Institutions that decide to not take federal financial aid don't have to participate in the monthly reporting to the National Student Clearinghouse nor do they have to do the less-than-monthly reporting to IPEDS.  People who enroll in those institutions (generally unaccredited institutions with no external quality control) are not eligible for the government-backed loans. 

The clerks ensuring electronic data are being transferred (few paper forms are involved) generally aren't being paid the big bucks to do their job and, except at huge institutions, generally have additional useful duties related to keeping the internal processes going like being the financial aid clerks or the registrar front service desk.

Competent adults can make choices on how to spend their own money.  However, the evidence is that people are voting with their feet against the for-profit sector, especially when regulation to enforce minimum standards was applied: https://www.usatoday.com/story/news/education/2019/03/26/for-profit-college-closing-argosy-university/3271813002/

When the people's money is being spent, then asking on what it is being spent and ensuring the people are getting good value for that money is a reasonable government function.  Yes, that includes some overhead in providing the oversight.  However, except at the smallest of schools where compliance no longer scales with enrollment, complying with the funding reporting is not a primary driver of administration costs.

Eliminating the Title IX super expansion since 2011 would indeed be consistent with libertarian principles in not wasting money on non-government business.
Quote
as well as maintaining an expensive tenure system that continues despite not being the wishes of the public.

I doubt very much whether the public cares at all about the tenure system at the college level.  My impression from all the reading I do is that the public is quite angry that they pay a lot in taxes and don't get the public services (schools, roads, hospitals) for which the taxes were supposed to pay.  Fooling around with breadth requirements to make college take longer instead of having solid K-12 education so that people can then specialize in tertiary education for a shorter degree tends to be more popular in the discussions where I read.


What would be unlibertarian includes:

* mandating the types of faculty who must be employed at an institution including what types of contracts are allowed to be entered by competent adults
* mandating what classes must be offered and what the qualifications faculty must have to teach the classes
* mandating how an institution must structure itself in terms of how many employees of what type are allowed
Quote from: hmaria1609 on June 27, 2019, 07:07:43 PM
Do whatever you want--I'm just the background dancer in your show!

mahagonny

#103
Quote from: polly_mer on October 15, 2019, 04:47:55 AM


...needs a new thread

https://www.realclearpolitics.com/articles/2019/10/15/what_pelosi_really_wants_from_impeachment_141494.html

This makes sense to me.
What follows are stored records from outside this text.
CPC014 PC3 24H-hy-11006-10.0
Homo sapiens, Enrichr library LINCS L1000 Chem Pert

Set type: genes differentially expressed after treatment with a drug or compound
Resource: https://clue.io/

Up-regulated or higher (65):
ABCF3 AGFG2 ALOX5AP ANK1 ANKRD12 APOE ARHGAP28 ARHGEF16 ARTN ASMT ATAD2 ATXN10 BRD3OS BTF3P11 BTG3 CA12 CBFA2T2 CCND2 CD81 CDH17 CHD5 CHRDL1 CLCN4 CLN3 COLQ
CTAGE11P CYP2A7P1 DBP DCAF11 DLGAP4 EIF3A ELP4 EP300 F7 FRS2 FSTL3 GHR GPD2 H2BC8 HUNK HUS1 IGFBP1 ITGAE KCNK10 KCNK5 LDB1 LEPR LINC00472 LMO4 LSM14A
MARS1 MYDGF NAXD NOTCH1 NPM1 NRP2 PCDH1 PKP3 PNP PRG4 PTGES QKI SMC1A TCP11L1 TMEM97

Down-regulated or lower (66):
ACTR5 ADGRE3 AKT1 ALOX12 ALOX12B AMD1 AMH ANKHD1 ANKLE2 ANKRD12 ANXA5 ARHGDIB ARID4B ARL1 ARMC8 ASNS ASTN1 ATG2B ATP5MJ ATP6V1D BABAM2 C2CD2 CACNB1 CAT CD86
CDH18 CDKL5 CHD9 CIAO3 CIITA CPNE6 DAXX DEGS1 EED EIF4EBP1 EPRS1 FAM50A FERMT2 FGFR2 FOLH1 GABRG2 GFI1B GIP GMIP GNAS GNPDA1 GPX7 GTF2A1 GUCY1A2 HOXA10
IARS2 IFNA2 JMJD6 KIFBP LSR MRPS2 MVB12B NRIP3 OXCT1 PPP1R14B PTPRC RAB21 RFC2 STAT5B TARBP1 ZC2HC1C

Of course the author doesn't want Trump to lose in 2020. It's not hard to see his hopes, reading through the lines.

Then again, if someone commits impeachable offenses, it is your job as a member of Congress to act on it, whether or not you think the impeachment vote will be for.


mamselle

Apropos of none of the above, inviting the grieving parents of a kid killed in a hit-and-run accident (by a diplomat's spouse in the UK who fled the scene--and the country) to the WH with the idea of bringing out the offender from a side room--with photographers alerted to the scene as a photo-OP, may not be an impeachable offense.

But it's terribly offensive. The confusion between real-life grief and reality-show drama is pathological.

M.
Forsake the foolish, and live; and go in the way of understanding.

Reprove not a scorner, lest they hate thee: rebuke the wise, and they will love thee.

Give instruction to the wise, and they will be yet wiser: teach the just, and they will increase in learning.